Cet ancien diplomate et membre de la famille royale jordanienne a fait l'éloge de la future Haut-commissaire.  

Mais pendant le processus de sélection, des diplomates et certaines sources au sein de l'ONU ont indiqué que le secrétaire général des Nations unies, Antonio Guterres, voulait nommer quelqu'un de plus conciliant à l'égard des chefs d'Etat et de gouvernement étrangers.

"Je ne cherche pas à me faire des amis auprès des gouvernements", a déclaré de son côté M. Zeid, expliquant que le mandat de chef des droits de l'Homme est d'abord d'être la voix des victimes d'abus.

"Je n'aurais pas très confiance dans un Haut-commissaire qui ne ferait pas (ce travail) comme ça", a-t-il dit.

- "Utilise des mots différents" -

Pendant son mandat, M. Zeid a critiqué publiquement un certain nombre de dirigeants, notamment le président américain Donald Trump. 

Selon des sources au sein de l'ONU, M. Guterres aurait souhaité modérer le ton du Haut-commissariat afin de ne pas s'aliéner le soutien des Etats membres.

M. Zeid a déclaré à l'AFP que le secrétaire général ne lui avait demandé qu'une fois de modérer son langage, lorsqu'il avait accusé M. Trump de "manquer de générosité" après l'adoption d'un décret anti-immigration visant des pays musulmans peu après son arrivée à la Maison Blanche.

"Il m'a dit +Tu sais Zeid, nous avons des problèmes avec la nouvelle administration américaine, il pourrait y avoir des menaces sur notre financement, alors tu pourrais peut-être utiliser des mots différents+", a-t-il déclaré en se remémorant sa conversation avec M. Guterres. 

M. Zeid a affirmé qu'il avait pris ça comme un conseil venant "d'un vieil ami". "J'ai continué de la façon dont je pensais qu'il fallait agir et il n'a pas insisté pour que je change", a-t-il ajouté. 

Certains militants humanitaires reprochent au secrétaire général d'avoir mis la pédale douce sur la cause des droits de l'Homme depuis sa nomination en décembre 2016. 

M. Zeid a expliqué qu'il y avait "une progression naturelle" qui affecte tous les secrétaires généraux: ils observent d'abord la "topographie politique" du poste, avant d'adopter une ligne plus dure sur les abus au risque de s'aliéner des dirigeants étrangers.

M. Zeid a déclaré n'avoir aucun regret au sujet d'une condamnation d'abus venant d'un gouvernement. 

Mais au terme de ce qu'il a décrit comme un effort de quatre années pour braquer les projecteurs sur les violations des droits de l'Homme sur tous les continents, il a avoué ne pas être très optimiste sur l'avenir.

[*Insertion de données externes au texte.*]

Reactions
1. IL1binding: IL1 [ecm] + IL1R [membrane] => IL1_IL1R [membrane]
   modifiers: IL1 [ecm], IL1R [membrane]
   rate = kbinIL1IL1R * IL1 * IL1R
2. IL1release: IL1_IL1R [membrane] => IL1 [ecm] + IL1R [membrane]
   modifier: IL1_IL1R [membrane]
   rate = krelIL1IL1R * IL1_IL1R
3. IL1antagonistbinding: IL1 [ecm] + IL1Ra [membrane] => IL1_IL1Ra [membrane]
   modifiers: IL1 [ecm], IL1Ra [membrane]
   rate = kbinIL1IL1Ra * IL1 * IL1Ra
4. IL1antagonistrelease: IL1_IL1Ra [membrane] => IL1 [ecm] + IL1Ra [membrane]
   modifier: IL1_IL1Ra [membrane]
   rate = krelIL1IL1Ra * IL1_IL1Ra
5. IL1degradation: IL1 [ecm] => Sink [cytoplasm]
   modifier: IL1 [ecm]
   rate = kdegIL1 * IL1
6. IRAK2binding: IL1_IL1R [membrane] + IRAK2 [cytoplasm] => IL1_IL1R_IRAK2 [membrane]
   modifiers: IL1_IL1R [membrane], IRAK2 [cytoplasm]
   rate = kbinIRAK2 * IL1_IL1R * IRAK2
7. IRAK2release: IL1_IL1R_IRAK2 [membrane] => IL1_IL1R [membrane] + IRAK2 [cytoplasm]
   modifier: IL1_IL1R_IRAK2 [membrane]
   rate = krelIRAK2 * IL1_IL1R_IRAK2
8. TRAF6binding: IL1_IL1R_IRAK2 [membrane] + TRAF6 [cytoplasm] => IL1_IL1R [membrane] + IRAK2_TRAF6 [cytoplasm]
   modifiers: IL1_IL1R_IRAK2 [membrane], TRAF6 [cytoplasm]
   rate = kbinTRAF6 * IL1_IL1R_IRAK2 * TRAF6
9. TRAF6release: IRAK2_TRAF6 [cytoplasm] => IRAK2 [cytoplasm] + TRAF6 [cytoplasm]
   modifier: IRAK2_TRAF6 [cytoplasm]
   rate = krelTRAF6 * IRAK2_TRAF6
10. JNKphosphorylation: JNK [cytoplasm] + IRAK2_TRAF6 [cytoplasm] => JNK_P [cytoplasm] + IRAK2_TRAF6 [cytoplasm]
   modifiers: JNK [cytoplasm], IRAK2_TRAF6 [cytoplasm]
   rate = kphosJNK * JNK * IRAK2_TRAF6
11. JNKdephosphorylation: JNK_P [cytoplasm] => JNK [cytoplasm]
   modifier: JNK_P [cytoplasm]
   rate = kdephosJNK * JNK_P
12. JNKdephosphorylationByDUSP16: JNK_P [cytoplasm] + DUSP16 [cytoplasm] => JNK [cytoplasm] + DUSP16 [cytoplasm]
   modifiers: JNK_P [cytoplasm], DUSP16 [cytoplasm]
   rate = kdephosJNKDUSP16 * JNK_P * DUSP16
13. cJunPhosphorylation: cJun [cytoplasm] + JNK_P [cytoplasm] => cJun_P [nucleus] + JNK_P [cytoplasm]
   modifiers: cJun [cytoplasm], JNK_P [cytoplasm]
   rate = kphoscJun * cJun * JNK_P
14. cJunDephosphorylation: cJun_P [nucleus] => cJun [cytoplasm]
   modifier: cJun_P [nucleus]
   rate = kdephoscJun * cJun_P
15. cJunDimerisation: 2 cJun_P [nucleus] => cJun_dimer [nucleus]
   modifier: cJun_P [nucleus]
   rate = kdimercJun * cJun_P * (cJun_P - 1) * 0.5
16. cJunDedimerisation: cJun_dimer [nucleus] => 2 cJun_P [nucleus]
   modifier: cJun_dimer [nucleus]
   rate = kdedimercJun * cJun_dimer
17. cJunTranscriptionAP1: cFos_cJun [nucleus] => cJun_mRNA [cytoplasm] + cFos_cJun [nucleus]
   modifier: cFos_cJun [nucleus]
   rate = ksyncJunmRNA * cFos_cJun * kAP1activity
18. cJunTranscriptioncJun: cJun_dimer [nucleus] => cJun_mRNA [cytoplasm] + cJun_dimer [nucleus]
   modifier: cJun_dimer [nucleus]
   rate = ksyncJunmRNAcJun * cJun_dimer
19. cJunBasalTranscription: Source [cytoplasm] => cJun_mRNA [cytoplasm]
   modifier: Source [cytoplasm]
   rate = ksynbasalcJunmRNA * Source
20. cJunmRNADegradation: cJun_mRNA [cytoplasm] => Sink [cytoplasm]
   modifier: cJun_mRNA [cytoplasm]
   rate = kdegcJunmRNA * cJun_mRNA
21. cJunTranslation: cJun_mRNA [cytoplasm] => cJun_mRNA [cytoplasm] + cJun [cytoplasm]
   modifier: cJun_mRNA [cytoplasm]
   rate = ksyncJun * cJun_mRNA
22. cJunDegradation: cJun [cytoplasm] => Sink [cytoplasm]
   modifier: cJun [cytoplasm]
   rate = kdegcJun * cJun
23. p38phosphorylation: p38 [cytoplasm] + IRAK2_TRAF6 [cytoplasm] => p38_P [cytoplasm] + IRAK2_TRAF6 [cytoplasm]
   modifiers: p38 [cytoplasm], IRAK2_TRAF6 [cytoplasm]
   rate = kphosp38 * p38 * IRAK2_TRAF6
24. p38dephosphorylation: p38_P [cytoplasm] => p38 [cytoplasm]
   modifier: p38_P [cytoplasm]
   rate = kdephosp38 * p38_P
25. p38dephosphorylationMKP1: p38_P [cytoplasm] + MKP1 [cytoplasm] => p38 [cytoplasm] + MKP1 [cytoplasm]
   modifiers: p38_P [cytoplasm], MKP1 [cytoplasm]
   rate = kdephosp38MKP1 * p38_P * MKP1
26. MMP1Transcription_AP1: cFos_cJun [nucleus] => cFos_cJun [nucleus] + MMP1_mRNA [cytoplasm]
   modifier: cFos_cJun [nucleus]
   rate = ksynMMP1mRNA * cFos_cJun * kAP1activity
27. MMP1Transcription_cJun_dimer: cJun_dimer [nucleus] => cJun_dimer [nucleus] + MMP1_mRNA [cytoplasm]
   modifier: cJun_dimer [nucleus]
   rate = ksynMMP1mRNAcJun * cJun_dimer
28. MMP1Translation: MMP1_mRNA [cytoplasm] => MMP1_mRNA [cytoplasm] + proMMP1 [cytoplasm]
   modifier: MMP1_mRNA [cytoplasm]
   rate = ksynMMP1 * MMP1_mRNA
29. MMP1mRNADegradation: MMP1_mRNA [cytoplasm] => Sink [cytoplasm]
   modifier: MMP1_mRNA [cytoplasm]
   rate = kdegMMP1mRNA * MMP1_mRNA
30. proMMP1cleavageByMatriptase: proMMP1 [cytoplasm] + Matriptase [cytoplasm] => MMP1 [ecm] + Matriptase [cytoplasm]
   modifiers: proMMP1 [cytoplasm], Matriptase [cytoplasm]
   rate = kactMMP1mat * proMMP1 * Matriptase
31. proMMP1cleavageByMMP3: proMMP1 [cytoplasm] + MMP3 [ecm] => MMP1 [ecm] + MMP3 [ecm]
   modifiers: proMMP1 [cytoplasm], MMP3 [ecm]
   rate = kactMMP1mmp3 * proMMP1 * MMP3
32. MMP1Degradation: MMP1 [ecm] => Sink [cytoplasm]
   modifier: MMP1 [ecm]
   rate = kdegMMP1 * MMP1
33. MMP3Transcription_AP1: cFos_cJun [nucleus] => cFos_cJun [nucleus] + MMP3_mRNA [cytoplasm]
   modifier: cFos_cJun [nucleus]
   rate = ksynMMP3mRNA * cFos_cJun * kAP1activity
34. MMP3Transcription_cJun_dimer: cJun_dimer [nucleus] => cJun_dimer [nucleus] + MMP3_mRNA [cytoplasm]
   modifier: cJun_dimer [nucleus]
   rate = ksynMMP3mRNAcJun * cJun_dimer
35. MMP3Translation: MMP3_mRNA [cytoplasm] => MMP3_mRNA [cytoplasm] + proMMP3 [cytoplasm]
   modifier: MMP3_mRNA [cytoplasm]
   rate = ksynMMP3 * MMP3_mRNA
36. MMP3mRNADegradation: MMP3_mRNA [cytoplasm] => Sink [cytoplasm]
   modifier: MMP3_mRNA [cytoplasm]
   rate = kdegMMP3mRNA * MMP3_mRNA
37. proMMP3cleavageByMatriptase: proMMP3 [cytoplasm] + Matriptase [cytoplasm] => MMP3 [ecm] + Matriptase [cytoplasm]
   modifiers: proMMP3 [cytoplasm], Matriptase [cytoplasm]
   rate = kactMMP3mat * proMMP3 * Matriptase
38. MMP3Degradation: MMP3 [ecm] => Sink [cytoplasm]
   modifier: MMP3 [ecm]
   rate = kdegMMP3 * MMP3
39. MMP13Transcription_AP1: cFos_cJun [nucleus] => cFos_cJun [nucleus] + MMP13_mRNA [cytoplasm]
   modifier: cFos_cJun [nucleus]
   rate = ksynMMP13mRNA * cFos_cJun * kAP1activity
40. MMP13Transcription_cJun_dimer: cJun_dimer [nucleus] => cJun_dimer [nucleus] + MMP13_mRNA [cytoplasm]
   modifier: cJun_dimer [nucleus]
   rate = ksynMMP13mRNAcJun * cJun_dimer
41. MMP13Translation: MMP13_mRNA [cytoplasm] => MMP13_mRNA [cytoplasm] + proMMP13 [cytoplasm]
   modifier: MMP13_mRNA [cytoplasm]
   rate = ksynMMP13 * MMP13_mRNA
42. MMP13mRNADegradation: MMP13_mRNA [cytoplasm] => Sink [cytoplasm]
   modifier: MMP13_mRNA [cytoplasm]
   rate = kdegMMP13mRNA * MMP13_mRNA
43. proMMP13cleavageByMMP3: proMMP13 [cytoplasm] + MMP3 [ecm] => MMP13 [ecm] + MMP3 [ecm]
   modifiers: proMMP13 [cytoplasm], MMP3 [ecm]
   rate = kactMMP13mmp3 * proMMP13 * MMP3
44. MMP13Degradation: MMP13 [ecm] => Sink [cytoplasm]
   modifier: MMP13 [ecm]
   rate = kdegMMP13 * MMP13
45. TIMP1Translation: TIMP1_mRNA [cytoplasm] => TIMP1_mRNA [cytoplasm] + TIMP1 [ecm]
   modifier: TIMP1_mRNA [cytoplasm]
   rate = ksynTIMP1 * TIMP1_mRNA
46. TIMP1mRNADegradation: TIMP1_mRNA [cytoplasm] => Sink [cytoplasm]
   modifier: TIMP1_mRNA [cytoplasm]
   rate = kdegTIMP1mRNA * TIMP1_mRNA
47. TIMP1Degradation: TIMP1 [ecm] => Sink [cytoplasm]
   modifier: TIMP1 [ecm]
   rate = kdegTIMP1 * TIMP1
48. ADAMTS4Transcription_AP1: cFos_cJun [nucleus] => cFos_cJun [nucleus] + ADAMTS4_mRNA [cytoplasm]
   modifier: cFos_cJun [nucleus]
   rate = ksynADAMTS4mRNA * cFos_cJun * kAP1activity
49. ADAMTS4Transcription_cJun_dimer: cJun_dimer [nucleus] => cJun_dimer [nucleus] + ADAMTS4_mRNA [cytoplasm]
   modifier: cJun_dimer [nucleus]
   rate = ksynADAMTS4mRNAcJun * cJun_dimer
50. ADAMTS4Translation: ADAMTS4_mRNA [cytoplasm] => ADAMTS4_mRNA [cytoplasm] + ADAMTS4 [ecm]
   modifier: ADAMTS4_mRNA [cytoplasm]
   rate = ksynADAMTS4 * ADAMTS4_mRNA
51. ADAMTS4mRNADegradation: ADAMTS4_mRNA [cytoplasm] => Sink [cytoplasm]
   modifier: ADAMTS4_mRNA [cytoplasm]
   rate = kdegADAMTS4mRNA * ADAMTS4_mRNA
52. ADAMTS4Degradation: ADAMTS4 [ecm] => Sink [cytoplasm]
   modifier: ADAMTS4 [ecm]
   rate = kdegADAMTS4 * ADAMTS4
53. PP4Synthesis: cFos_cJun [nucleus] => cFos_cJun [nucleus] + PP4 [cytoplasm]
   modifier: cFos_cJun [nucleus]
   rate = ksynPP4 * cFos_cJun * kAP1activity
54. PP4Synthesis_cJun_dimer: cJun_dimer [nucleus] => cJun_dimer [nucleus] + PP4 [cytoplasm]
   modifier: cJun_dimer [nucleus]
   rate = ksynPP4cJun * cJun_dimer
55. DUSP16Synthesis: cFos_cJun [nucleus] => cFos_cJun [nucleus] + DUSP16 [cytoplasm]
   modifier: cFos_cJun [nucleus]
   rate = ksynDUSP16 * cFos_cJun * kAP1activity
56. DUSP16Synthesis_cJun_dimer: cJun_dimer [nucleus] => cJun_dimer [nucleus] + DUSP16 [cytoplasm]
   modifier: cJun_dimer [nucleus]
   rate = ksynDUSP16cJun * cJun_dimer
57. PP4Degradation: PP4 [cytoplasm] => Sink [cytoplasm]
   modifier: PP4 [cytoplasm]
   rate = kdegPP4 * PP4
58. DUSP16Degradation: DUSP16 [cytoplasm] => Sink [cytoplasm]
   modifier: DUSP16 [cytoplasm]
   rate = kdegDUSP16 * DUSP16
59. TRAF6Inhibition: TRAF6 [cytoplasm] + PP4 [cytoplasm] => TRAF6_PP4 [cytoplasm]
   modifiers: TRAF6 [cytoplasm], PP4 [cytoplasm]
   rate = kinhibTRAF6 * TRAF6 * PP4
60. BoundTRAF6Inhibition: IRAK2_TRAF6 [cytoplasm] + PP4 [cytoplasm] => IRAK2_TRAF6_PP4 [cytoplasm]
   modifiers: IRAK2_TRAF6 [cytoplasm], PP4 [cytoplasm]
   rate = kinhibTRAF6 * IRAK2_TRAF6 * PP4
61. TRAF6PP4Disassociation: TRAF6_PP4 [cytoplasm] => TRAF6 [cytoplasm] + PP4 [cytoplasm]
   modifier: TRAF6_PP4 [cytoplasm]
   rate = krelTRAF6PP4 * TRAF6_PP4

- "Démagogues, charlatans" -

M. Zeid a condamné sans relâche les responsables politiques qu'il accuse d'attiser les tensions ethniques et religieuses pour se faire valoir, comme le président Trump et le Premier ministre hongrois Viktor Orban, notamment.

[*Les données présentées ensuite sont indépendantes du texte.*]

Pathway figure: Interface between addiction and stress: Reward versus anti-reward
Paper: Craving in Opioid Use Disorder: From Neurobiology to Clinical Practice. Johan Kakko, et al. Front Psychiatry. 2019;10:592. PMC6728888, F2

Caption: Interface between addiction and stress: Reward versus anti-reward. During acute drug use, the reward system becomes overactive and dopamine is upregulated, especially in the NAc, giving rise to positive reinforcing symptoms, such as drug-liking and euphoria. In the dependent state, the reward system becomes down-regulated and the anti-reward system becomes upregulated and CRF released from the hypothalamic neurons acts on the pituitary to release ACTH, which in turn results in the secretion of cortisol by the adrenal glands. The production of CRF is initially controlled by negative feedback of cortisol on the hippocampus and hypothalamus. However, this is eventually overcome by the production of extra-hypothalamic CRF from the amygdala in a feed-forward manner, which maintains the sympathetic nervous system stress response. This latter pathway produces a stress surfeit that contributes to the negative emotions associated with withdrawal and which goes unbuffered because of the hypodopaminergic tone in the mesolimbic pathway. ACTH, adrenocorticotropic hormone; BP, blood pressure; CRF, corticotropin-releasing factor; DA, dopamine; MFB, medial forebrain bundle; NA, noradrenaline; NAc, nucleus accumbens; PFC, prefrontal cortex; VTA, ventral tegmental area.
MNXR177253: abietadienol,NADPH:oxygen oxidoreductase (18-hydroxylating)

Reaction: H(+) (MNXM1) + abieta-7,13-dien-18-ol (MNXM731892) + O2 (MNXM735438) + NADPH (MNXM738702) = abieta-7,13-dien-18,18-diol (MNXM3524) + NADP(+) (MNXM5) + H2O (WATER)
Mass and charge balanced.
Compounds:
- H(+) (MNXM1; mnx:PROTON), H, charge 1, SMILES [H+]
- abieta-7,13-dien-18-ol (MNXM731892; chebi:29510), C20H32O, charge 0, SMILES CC(C)C1=CC2=CC[C@H]3[C@](C)(CO)CCC[C@]3(C)[C@H]2CC1
- O2 (MNXM735438; chebi:15379), O2, charge 0, SMILES O=O
- NADPH (MNXM738702; chebi:57783), C21H26N7O17P3, charge -4, SMILES NC(=O)C1=CN([C@@H]2O[C@H](COP(=O)([O-])OP(=O)([O-])OC[C@H]3O[C@@H](N4C=NC5=C4N=CN=C5N)[C@H](OP(=O)([O-])[O-])[C@@H]3O)[C@@H](O)[C@H]2O)C=CC1
- abieta-7,13-dien-18,18-diol (MNXM3524; chebi:63668), C20H32O2, charge 0, SMILES CC(C)C1=CC2=CC[C@@H]3[C@](C)(CCC[C@@]3(C)C(O)O)[C@H]2CC1
- NADP(+) (MNXM5; chebi:58349), C21H25N7O17P3, charge -3, SMILES NC(=O)C1=CC=C[N+]([C@@H]2O[C@H](COP(=O)([O-])OP(=O)([O-])OC[C@H]3O[C@@H](N4C=NC5=C4N=CN=C5N)[C@H](OP(=O)([O-])[O-])[C@@H]3O)[C@@H](O)[C@H]2O)=C1
- H2O (WATER; mnx:WATER), H2O, charge 0, SMILES [H]O[H]

The same reaction in each source database:
- ModelSEED rxn24967 (abietadienol,NADPH:oxygen oxidoreductase (18-hydroxylating); CYP720B1; PtAO; RXN-8508.c; abietadienol hydroxylase): NADPH + O2 + H+ + Abietol = H2O + NADP + abietadiene-diol
- ModelSEED rxn39992: NADPH + O2 + H+ + Abietol = H2O + NADP + Abieta-7,13-dien-18,18-diol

Pendant son mandat, il dit avoir réalisé que "tous les Etats étaient en construction et qu'une ou deux générations de politiciens irresponsables pouvaient détruire n'importe quel Etat", citant les Etats-Unis, la Hongrie, mais aussi le gouvernement de droite polonais.

M. Zeid dit craindre "le retour des démagogues, des demi-vérités, des charlatans qui colportent la peur, attisent la xénophobie et utilisent ces extrémistes violents et épouvantables (comme le groupe Etat islamique) comme contrepoint pour justifier tout ce qu'ils font". 

Mais interrogé sur la chose qui lui fait le plus peur, le Haut-Commissaire a choisi de répondre par une pirouette en disant que c'était la perspective qu'on lui demande de "rester à son poste".